▶ **PROMPT**: Please report, as a single number, how many lines in the entries include the string "transcript".

▶ **INPUT FOR THIS TASK**:
******
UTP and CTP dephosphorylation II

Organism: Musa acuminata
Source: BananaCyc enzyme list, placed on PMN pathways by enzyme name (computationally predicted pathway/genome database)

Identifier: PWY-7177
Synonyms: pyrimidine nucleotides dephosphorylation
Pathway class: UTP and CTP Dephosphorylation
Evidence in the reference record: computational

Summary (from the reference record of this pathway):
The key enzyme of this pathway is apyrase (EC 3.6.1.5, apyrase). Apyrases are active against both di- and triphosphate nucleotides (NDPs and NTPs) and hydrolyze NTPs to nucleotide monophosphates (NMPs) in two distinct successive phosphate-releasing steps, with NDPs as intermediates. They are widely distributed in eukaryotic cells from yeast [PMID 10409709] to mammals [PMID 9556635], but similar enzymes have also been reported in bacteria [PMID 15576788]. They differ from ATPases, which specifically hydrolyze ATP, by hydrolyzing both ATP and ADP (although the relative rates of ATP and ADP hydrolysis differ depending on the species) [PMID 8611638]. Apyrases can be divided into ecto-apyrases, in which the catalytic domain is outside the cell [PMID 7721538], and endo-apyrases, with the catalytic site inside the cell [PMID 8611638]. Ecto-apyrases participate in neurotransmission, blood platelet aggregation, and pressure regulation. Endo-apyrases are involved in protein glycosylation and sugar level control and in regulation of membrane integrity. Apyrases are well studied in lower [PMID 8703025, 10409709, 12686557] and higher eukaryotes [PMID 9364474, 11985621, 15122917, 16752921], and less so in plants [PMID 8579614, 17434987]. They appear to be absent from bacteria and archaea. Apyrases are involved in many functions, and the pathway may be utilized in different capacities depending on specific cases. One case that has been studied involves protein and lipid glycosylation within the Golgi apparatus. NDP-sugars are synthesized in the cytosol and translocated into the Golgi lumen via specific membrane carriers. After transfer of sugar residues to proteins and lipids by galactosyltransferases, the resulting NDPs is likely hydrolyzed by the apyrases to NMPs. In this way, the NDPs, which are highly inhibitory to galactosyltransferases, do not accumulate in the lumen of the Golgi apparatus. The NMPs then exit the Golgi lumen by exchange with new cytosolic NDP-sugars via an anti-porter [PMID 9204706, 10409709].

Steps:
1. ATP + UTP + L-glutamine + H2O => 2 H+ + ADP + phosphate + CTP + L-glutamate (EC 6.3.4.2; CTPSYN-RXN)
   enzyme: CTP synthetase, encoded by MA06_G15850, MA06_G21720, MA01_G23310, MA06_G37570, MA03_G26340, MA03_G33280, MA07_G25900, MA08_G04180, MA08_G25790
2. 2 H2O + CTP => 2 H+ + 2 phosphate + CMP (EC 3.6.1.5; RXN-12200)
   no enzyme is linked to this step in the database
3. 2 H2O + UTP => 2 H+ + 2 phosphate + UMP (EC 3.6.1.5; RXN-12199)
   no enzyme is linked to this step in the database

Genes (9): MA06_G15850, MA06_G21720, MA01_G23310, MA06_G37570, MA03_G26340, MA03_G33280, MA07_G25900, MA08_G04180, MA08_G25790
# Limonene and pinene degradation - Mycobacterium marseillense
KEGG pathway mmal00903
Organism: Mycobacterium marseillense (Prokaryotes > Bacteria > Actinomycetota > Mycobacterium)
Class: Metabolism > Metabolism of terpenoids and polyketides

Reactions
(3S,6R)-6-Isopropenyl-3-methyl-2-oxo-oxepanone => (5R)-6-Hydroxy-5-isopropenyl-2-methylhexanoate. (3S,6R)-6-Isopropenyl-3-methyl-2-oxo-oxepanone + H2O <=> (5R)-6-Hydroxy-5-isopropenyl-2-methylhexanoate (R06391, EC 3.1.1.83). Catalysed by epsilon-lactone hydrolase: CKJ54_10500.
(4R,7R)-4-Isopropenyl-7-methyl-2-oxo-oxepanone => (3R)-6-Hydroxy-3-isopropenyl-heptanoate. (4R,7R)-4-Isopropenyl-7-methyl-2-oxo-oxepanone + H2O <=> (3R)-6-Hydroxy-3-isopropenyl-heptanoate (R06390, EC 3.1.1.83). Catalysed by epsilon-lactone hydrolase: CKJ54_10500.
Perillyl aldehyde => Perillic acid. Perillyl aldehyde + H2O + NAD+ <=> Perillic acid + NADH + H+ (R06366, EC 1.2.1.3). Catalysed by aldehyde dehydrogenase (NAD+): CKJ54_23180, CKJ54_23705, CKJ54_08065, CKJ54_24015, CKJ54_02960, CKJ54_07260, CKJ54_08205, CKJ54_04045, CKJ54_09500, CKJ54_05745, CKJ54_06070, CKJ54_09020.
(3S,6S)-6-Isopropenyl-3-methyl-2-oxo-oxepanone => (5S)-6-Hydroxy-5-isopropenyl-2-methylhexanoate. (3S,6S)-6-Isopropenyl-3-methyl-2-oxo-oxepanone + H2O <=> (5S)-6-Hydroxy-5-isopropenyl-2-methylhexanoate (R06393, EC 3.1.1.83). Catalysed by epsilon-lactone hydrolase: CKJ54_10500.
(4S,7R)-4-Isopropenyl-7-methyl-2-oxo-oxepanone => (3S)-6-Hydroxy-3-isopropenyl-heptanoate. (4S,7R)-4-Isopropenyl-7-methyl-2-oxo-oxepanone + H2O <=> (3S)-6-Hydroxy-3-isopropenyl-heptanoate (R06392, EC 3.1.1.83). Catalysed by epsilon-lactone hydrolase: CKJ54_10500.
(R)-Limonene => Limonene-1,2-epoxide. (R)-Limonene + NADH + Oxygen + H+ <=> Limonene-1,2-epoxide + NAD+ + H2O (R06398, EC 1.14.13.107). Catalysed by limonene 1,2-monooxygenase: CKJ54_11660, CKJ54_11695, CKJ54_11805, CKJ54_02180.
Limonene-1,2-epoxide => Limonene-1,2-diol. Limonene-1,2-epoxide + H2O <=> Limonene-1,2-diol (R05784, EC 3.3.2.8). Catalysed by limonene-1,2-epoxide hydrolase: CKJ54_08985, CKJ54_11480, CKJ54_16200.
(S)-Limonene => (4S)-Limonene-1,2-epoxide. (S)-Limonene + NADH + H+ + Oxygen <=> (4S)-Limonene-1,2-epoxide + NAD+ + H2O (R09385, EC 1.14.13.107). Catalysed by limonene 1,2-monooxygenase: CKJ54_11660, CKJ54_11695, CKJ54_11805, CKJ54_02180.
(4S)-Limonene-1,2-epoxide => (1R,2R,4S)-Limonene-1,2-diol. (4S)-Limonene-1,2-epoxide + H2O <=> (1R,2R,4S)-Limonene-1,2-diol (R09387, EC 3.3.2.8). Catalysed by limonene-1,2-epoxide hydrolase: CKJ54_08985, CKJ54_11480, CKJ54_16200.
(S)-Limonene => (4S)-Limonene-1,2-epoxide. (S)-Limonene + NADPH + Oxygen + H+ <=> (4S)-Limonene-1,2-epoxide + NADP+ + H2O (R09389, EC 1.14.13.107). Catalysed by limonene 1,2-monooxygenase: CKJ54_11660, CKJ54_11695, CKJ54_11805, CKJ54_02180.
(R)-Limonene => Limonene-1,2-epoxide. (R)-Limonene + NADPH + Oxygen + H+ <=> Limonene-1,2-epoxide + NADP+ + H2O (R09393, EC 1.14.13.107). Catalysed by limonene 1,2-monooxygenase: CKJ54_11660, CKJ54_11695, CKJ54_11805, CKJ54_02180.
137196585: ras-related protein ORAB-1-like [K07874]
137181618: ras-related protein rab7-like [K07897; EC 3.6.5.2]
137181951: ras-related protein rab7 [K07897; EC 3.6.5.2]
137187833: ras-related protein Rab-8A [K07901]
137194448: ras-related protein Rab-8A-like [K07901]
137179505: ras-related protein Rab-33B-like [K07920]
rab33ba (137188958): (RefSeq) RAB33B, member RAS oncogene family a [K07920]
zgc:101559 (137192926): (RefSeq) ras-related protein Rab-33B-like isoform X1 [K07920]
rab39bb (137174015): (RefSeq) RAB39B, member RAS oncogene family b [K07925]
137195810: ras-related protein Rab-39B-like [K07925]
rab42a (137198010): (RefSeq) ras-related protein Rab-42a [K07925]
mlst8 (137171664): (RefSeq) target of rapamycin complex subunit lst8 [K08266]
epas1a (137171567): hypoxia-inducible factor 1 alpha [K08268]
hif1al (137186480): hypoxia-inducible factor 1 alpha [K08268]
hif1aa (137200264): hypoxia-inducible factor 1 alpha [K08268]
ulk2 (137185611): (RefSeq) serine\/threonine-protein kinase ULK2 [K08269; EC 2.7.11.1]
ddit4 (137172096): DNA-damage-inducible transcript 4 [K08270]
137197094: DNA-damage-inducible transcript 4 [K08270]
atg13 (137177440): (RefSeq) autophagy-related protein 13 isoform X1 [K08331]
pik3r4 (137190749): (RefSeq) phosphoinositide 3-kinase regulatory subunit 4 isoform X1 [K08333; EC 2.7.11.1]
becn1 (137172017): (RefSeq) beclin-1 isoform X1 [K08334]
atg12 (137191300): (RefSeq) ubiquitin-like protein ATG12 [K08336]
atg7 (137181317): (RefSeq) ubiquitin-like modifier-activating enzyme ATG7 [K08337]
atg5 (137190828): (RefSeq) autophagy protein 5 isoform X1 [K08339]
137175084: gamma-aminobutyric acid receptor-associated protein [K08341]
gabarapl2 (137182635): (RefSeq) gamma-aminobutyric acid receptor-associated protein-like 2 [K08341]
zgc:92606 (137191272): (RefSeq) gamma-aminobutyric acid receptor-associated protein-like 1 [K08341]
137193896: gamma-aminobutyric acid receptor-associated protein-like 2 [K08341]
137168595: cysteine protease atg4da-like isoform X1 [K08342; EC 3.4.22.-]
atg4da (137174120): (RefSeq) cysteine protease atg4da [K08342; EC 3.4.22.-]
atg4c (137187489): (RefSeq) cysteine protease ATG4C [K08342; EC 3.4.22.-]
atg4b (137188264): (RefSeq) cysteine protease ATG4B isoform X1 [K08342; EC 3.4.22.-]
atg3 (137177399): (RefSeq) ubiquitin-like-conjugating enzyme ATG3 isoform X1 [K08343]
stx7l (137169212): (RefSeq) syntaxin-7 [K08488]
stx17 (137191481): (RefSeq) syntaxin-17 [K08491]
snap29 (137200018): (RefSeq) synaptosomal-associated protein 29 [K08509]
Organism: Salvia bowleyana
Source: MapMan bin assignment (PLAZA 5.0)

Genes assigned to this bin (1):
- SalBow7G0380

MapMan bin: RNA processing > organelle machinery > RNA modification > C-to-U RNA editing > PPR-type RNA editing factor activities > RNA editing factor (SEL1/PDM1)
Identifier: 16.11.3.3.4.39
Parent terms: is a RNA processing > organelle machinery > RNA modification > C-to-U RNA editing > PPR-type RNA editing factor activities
******
▶ **RESULT OF THIS TASK**: 2